When I am without you, my heart is all ate up.
This is the last time I can write to you from Sweden, so I am going to blow you another kiss through the ethernet cable and tell you that I cannot wait to see you.
I am listening to "Glory of Love," the cheesy love song from the Karate Kid, and I wish you were here with me. I'll see you when you get home. And I promise not to be grumpy.
Work will be torture because you will not be there.
[when my roommate was annoying me] Only one more week. After that I will never share a room with anyone but you for the rest of my life.
I rented a movie and blah blah blah, everything seems so empty and boring without you.
I wanted to tell you that I want to marry you and have your big headed children and that I cannot imagine having to do this for another two years. Two days has been torture enough.
Are you drunk?
Are you telling stories?
Are you missing me as I am missing you?
Your grammar mistake was cute, but only after I realized what you meant to say. You wrote: "I am so glad to find out that you read my email. I'm glad you are not worried. You have no reason to be my Sarah." I hope you meant "You have no reason to be, my Sarah"!
I love you. I have every reason to be your Sarah
P.S. All pushups done for our beautiful flag are good pushups. (You are so strong!)
I love you so much that in driving home today, I started crying because I happened to look into a house window and see a wife straightening her husband's tie in the living room. I wanted so much for that to be you and me.
I miss you. To steal a metaphor from one of my new professors, when I am without you, I feel as alone as a bean rolling around in a boxcar.
[after watching an episode of Days of Our Lives] I love you, though. I will never say that you raped me just because you were keeping it a secret that your father didn't really die when he got shot by the Italian Mafia and is instead pretending to be dead to get back at your mother who is trying to cover her murdering tracks.
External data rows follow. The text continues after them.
# Eosinophil, Heart

Organism: Mus musculus
Source: CellMarker 2.0
Tissue: Heart
Condition: normal

Marker genes (1):
- Siglecf (sialic acid binding Ig-like lectin F): experiment (PMID 30912746)

Cell Ontology: CL:0000771
Papers: Single-cell expression profiling reveals dynamic flux of cardiac stromal, vascular and immune cells in health and injury. eLife 2019 (PMID 30912746)
Cell type: Mature oligodendrocyte, Hippocampus
Species: Mus musculus
Database: CellMarker 2.0
Papers: Loss of PYCR2 Causes Neurodegeneration by Increasing Cerebral Glycine Levels via SHMT2. Neuron 2020 (PMID 32330411)
Tissue: Hippocampus
Condition: normal

Marker genes (2):
- Cnp (2',3'-cyclic nucleotide 3' phosphodiesterase): reported as CNPase; review (PMID 32330411)
- Prg2 (proteoglycan 2, bone marrow): reported as MBP; review (PMID 32330411)
Organism: Mus musculus
Source: CellMarker 2.0
Tissue: External genitalia
Condition: normal

Marker genes (3):
- Lyz2 (lysozyme 2): experiment (PMID 34155146)
- Cxcl2 (C-X-C motif chemokine ligand 2): experiment (PMID 34155146)
- Il1b (interleukin 1 beta): experiment (PMID 34155146)

Cell type: Macrophage, External genitalia
Cell Ontology: CL:0000235
Papers: Developmental and sexual dimorphic atlas of the prenatal mouse external genitalia at the single-cell level. Proceedings of the National Academy of Sciences of the United States of America 2021 (PMID 34155146)
Cell type: Cochleovestibular ganglion (CVG) cell, Periosteum
Species: Mus musculus
Database: CellMarker 2.0
Papers: Single-cell transcriptomic landscapes of the otic neuronal lineage at multiple early embryonic ages. Cell reports 2022 (PMID 35320729)
Tissue: Periosteum
Condition: normal

Marker genes (4):
- Insm1 (insulinoma-associated 1): experiment (PMID 35320729)
- Neurog1 (neurogenin 1): experiment (PMID 35320729)
- Neurod1 (neurogenic differentiation 1): experiment (PMID 35320729)
- Fgf10 (fibroblast growth factor 10): experiment (PMID 35320729)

I am really starting to miss you. I can't wait to be together. 315 days until we get married...
I love you because you didn't vote for Nader and because you think Krispy Kreme donuts are overrated.
And my favorite:
My roommate told me something once that I have been trying to forget for four years. She once said, "In every relationship there is one person who loves more." Once I heard this wise statement, I began to analyze all of my relationships, both romantic and friend. And I have found through the past four years that she has unfortunately been right. There is usually one person who is head over heels for the other and the other tries to figure out why he does not feel the same. My view of relationships has drastically changed in the past four years because in my mind there was little chance of anything that resembled real love.
However, there was the oddball relationship that would come up every once in a while, the two people who seemed so in love that I could not tell who loved more. And my amendment to that statement is that in every relationship there is someone who loves more, until the two people reach a state of love where the difference is indiscernable. It's like some sort of calc graph where the lines become tangential and almost appear to be one graph. And so I decided that this is the only true love, the love where you cannot tell where one graph ends and the other begins.
I was thinking about this as I drove back to school, and I realized that I do not know who loves more in our relationship. It has been so easy to see with others, yet I really think that we love equally. And that amazes me. We are a calc graph. A horizon. A rainbow whose end you can never find.
"In every relationship there is one person who loves more, unless you are [husband] and Sarah, and then you just love the most."
My husband didn't do so bad himself. This one's my favorite:
Before you, I didn't give a rat's ass about girls. Now, I'm a shell of my former self. I'm pathetically crazy about you. I miss you so much that I read all your emails over again and listened to the voice mail message you left me over and over just to hear your voice. How pathetic is that? I would have kicked my own ass in the olden days. Who am I kidding? I love how crazy you make me. Come home.
Husband, the way I missed you five years ago is nothing compared to what I feel now. If it sounds like I loved you then, my feelings have only grown. I miss you so much and I can't wait to see you again.
December 10, 2004
Now I have to go wrap my own family's presents. I already let go of the fact that they're not going to make it home in time.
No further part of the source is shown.